#### Instructions to follow
Beginning with the first line of the data below, extract each line up to and including the one containing "Step 2: UDP". Copy them exactly and add nothing.

────────────────────────────────────────

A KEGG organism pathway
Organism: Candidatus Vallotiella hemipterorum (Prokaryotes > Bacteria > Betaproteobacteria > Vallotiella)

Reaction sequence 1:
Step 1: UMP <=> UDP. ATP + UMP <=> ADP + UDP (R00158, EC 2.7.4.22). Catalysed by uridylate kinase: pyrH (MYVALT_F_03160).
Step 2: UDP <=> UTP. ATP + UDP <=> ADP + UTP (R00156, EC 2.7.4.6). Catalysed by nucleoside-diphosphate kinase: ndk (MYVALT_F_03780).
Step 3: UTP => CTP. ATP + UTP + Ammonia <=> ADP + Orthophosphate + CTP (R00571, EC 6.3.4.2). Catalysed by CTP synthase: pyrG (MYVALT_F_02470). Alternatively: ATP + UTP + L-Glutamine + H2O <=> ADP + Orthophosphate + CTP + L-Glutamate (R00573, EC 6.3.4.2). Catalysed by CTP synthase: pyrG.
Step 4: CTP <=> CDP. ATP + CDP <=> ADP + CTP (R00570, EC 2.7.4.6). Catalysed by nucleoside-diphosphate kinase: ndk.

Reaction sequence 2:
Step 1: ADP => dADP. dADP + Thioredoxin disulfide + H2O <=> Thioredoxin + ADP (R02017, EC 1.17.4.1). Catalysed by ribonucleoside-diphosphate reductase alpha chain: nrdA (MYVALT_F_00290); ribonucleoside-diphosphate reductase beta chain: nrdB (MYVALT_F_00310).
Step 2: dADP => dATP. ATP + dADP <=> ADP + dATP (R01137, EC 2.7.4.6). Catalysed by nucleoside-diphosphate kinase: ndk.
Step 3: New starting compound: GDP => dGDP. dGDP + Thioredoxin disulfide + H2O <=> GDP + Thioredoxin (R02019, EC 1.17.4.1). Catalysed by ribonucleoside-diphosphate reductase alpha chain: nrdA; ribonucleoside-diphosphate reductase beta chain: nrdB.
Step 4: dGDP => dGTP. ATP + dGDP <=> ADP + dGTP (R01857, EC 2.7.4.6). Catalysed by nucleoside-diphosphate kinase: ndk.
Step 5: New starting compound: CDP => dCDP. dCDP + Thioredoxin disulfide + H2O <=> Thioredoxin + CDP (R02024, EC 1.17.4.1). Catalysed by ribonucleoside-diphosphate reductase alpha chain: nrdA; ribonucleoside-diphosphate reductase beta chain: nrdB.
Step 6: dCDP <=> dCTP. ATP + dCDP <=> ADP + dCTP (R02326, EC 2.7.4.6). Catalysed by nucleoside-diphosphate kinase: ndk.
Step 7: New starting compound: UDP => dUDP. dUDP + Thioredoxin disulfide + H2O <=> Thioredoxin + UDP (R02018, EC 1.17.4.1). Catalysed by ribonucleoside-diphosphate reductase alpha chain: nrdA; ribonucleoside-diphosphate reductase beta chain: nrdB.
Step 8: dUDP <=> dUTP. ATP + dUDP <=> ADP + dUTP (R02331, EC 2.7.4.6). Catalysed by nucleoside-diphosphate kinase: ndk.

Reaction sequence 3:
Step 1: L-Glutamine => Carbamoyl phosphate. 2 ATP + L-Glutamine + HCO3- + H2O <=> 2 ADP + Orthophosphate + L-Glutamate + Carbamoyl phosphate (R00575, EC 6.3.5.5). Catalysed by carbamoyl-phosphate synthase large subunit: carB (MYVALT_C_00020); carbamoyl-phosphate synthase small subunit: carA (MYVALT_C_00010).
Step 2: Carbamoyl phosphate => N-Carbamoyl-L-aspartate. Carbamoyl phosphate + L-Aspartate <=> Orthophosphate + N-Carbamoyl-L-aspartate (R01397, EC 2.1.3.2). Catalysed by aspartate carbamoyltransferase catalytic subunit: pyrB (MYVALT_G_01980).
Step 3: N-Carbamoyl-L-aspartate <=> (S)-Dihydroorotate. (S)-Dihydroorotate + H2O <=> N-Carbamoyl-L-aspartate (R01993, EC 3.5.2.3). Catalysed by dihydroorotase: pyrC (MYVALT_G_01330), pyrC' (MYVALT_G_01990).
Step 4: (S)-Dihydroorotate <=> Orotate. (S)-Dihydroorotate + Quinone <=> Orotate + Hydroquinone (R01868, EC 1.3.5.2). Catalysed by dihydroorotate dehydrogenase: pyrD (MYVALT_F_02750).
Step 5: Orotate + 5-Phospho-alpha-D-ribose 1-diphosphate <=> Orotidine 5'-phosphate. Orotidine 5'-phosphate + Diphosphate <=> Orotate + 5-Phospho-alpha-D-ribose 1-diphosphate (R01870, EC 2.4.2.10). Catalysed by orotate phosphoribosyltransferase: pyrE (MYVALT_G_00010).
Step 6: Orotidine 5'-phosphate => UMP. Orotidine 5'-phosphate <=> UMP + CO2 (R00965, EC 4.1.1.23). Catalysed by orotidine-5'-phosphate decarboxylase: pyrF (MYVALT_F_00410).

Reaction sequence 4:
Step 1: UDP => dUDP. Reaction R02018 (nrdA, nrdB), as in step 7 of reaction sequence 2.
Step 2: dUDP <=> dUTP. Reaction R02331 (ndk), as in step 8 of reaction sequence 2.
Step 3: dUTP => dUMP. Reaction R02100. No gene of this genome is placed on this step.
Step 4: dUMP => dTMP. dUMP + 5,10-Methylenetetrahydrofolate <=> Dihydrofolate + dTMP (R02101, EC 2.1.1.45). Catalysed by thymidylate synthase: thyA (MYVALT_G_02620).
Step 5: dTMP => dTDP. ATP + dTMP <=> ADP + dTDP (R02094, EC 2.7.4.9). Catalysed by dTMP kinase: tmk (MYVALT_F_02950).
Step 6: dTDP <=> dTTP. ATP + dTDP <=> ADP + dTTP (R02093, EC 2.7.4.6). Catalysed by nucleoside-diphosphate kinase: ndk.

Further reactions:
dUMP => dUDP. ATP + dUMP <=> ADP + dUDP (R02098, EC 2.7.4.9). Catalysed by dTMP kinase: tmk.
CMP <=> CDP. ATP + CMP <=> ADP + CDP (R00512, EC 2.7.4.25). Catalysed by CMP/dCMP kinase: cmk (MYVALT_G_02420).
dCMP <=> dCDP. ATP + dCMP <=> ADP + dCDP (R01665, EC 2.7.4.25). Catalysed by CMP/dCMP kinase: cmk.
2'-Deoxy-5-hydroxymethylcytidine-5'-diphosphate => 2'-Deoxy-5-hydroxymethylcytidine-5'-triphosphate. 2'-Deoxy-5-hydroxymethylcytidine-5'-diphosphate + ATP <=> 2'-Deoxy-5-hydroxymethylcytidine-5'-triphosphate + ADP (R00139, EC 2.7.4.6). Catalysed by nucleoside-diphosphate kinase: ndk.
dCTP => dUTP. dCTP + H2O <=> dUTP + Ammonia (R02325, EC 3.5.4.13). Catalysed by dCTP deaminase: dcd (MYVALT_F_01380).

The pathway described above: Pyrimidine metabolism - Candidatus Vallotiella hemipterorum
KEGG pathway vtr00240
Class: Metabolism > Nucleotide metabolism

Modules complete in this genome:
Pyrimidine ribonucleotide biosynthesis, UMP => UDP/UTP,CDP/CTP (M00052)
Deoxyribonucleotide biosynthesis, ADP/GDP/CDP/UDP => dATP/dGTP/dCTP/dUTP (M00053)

────────────────────────────────────────

#### Answer to this problem
A KEGG organism pathway
Organism: Candidatus Vallotiella hemipterorum (Prokaryotes > Bacteria > Betaproteobacteria > Vallotiella)

Reaction sequence 1:
Step 1: UMP <=> UDP. ATP + UMP <=> ADP + UDP (R00158, EC 2.7.4.22). Catalysed by uridylate kinase: pyrH (MYVALT_F_03160).
Step 2: UDP <=> UTP. ATP + UDP <=> ADP + UTP (R00156, EC 2.7.4.6). Catalysed by nucleoside-diphosphate kinase: ndk (MYVALT_F_03780).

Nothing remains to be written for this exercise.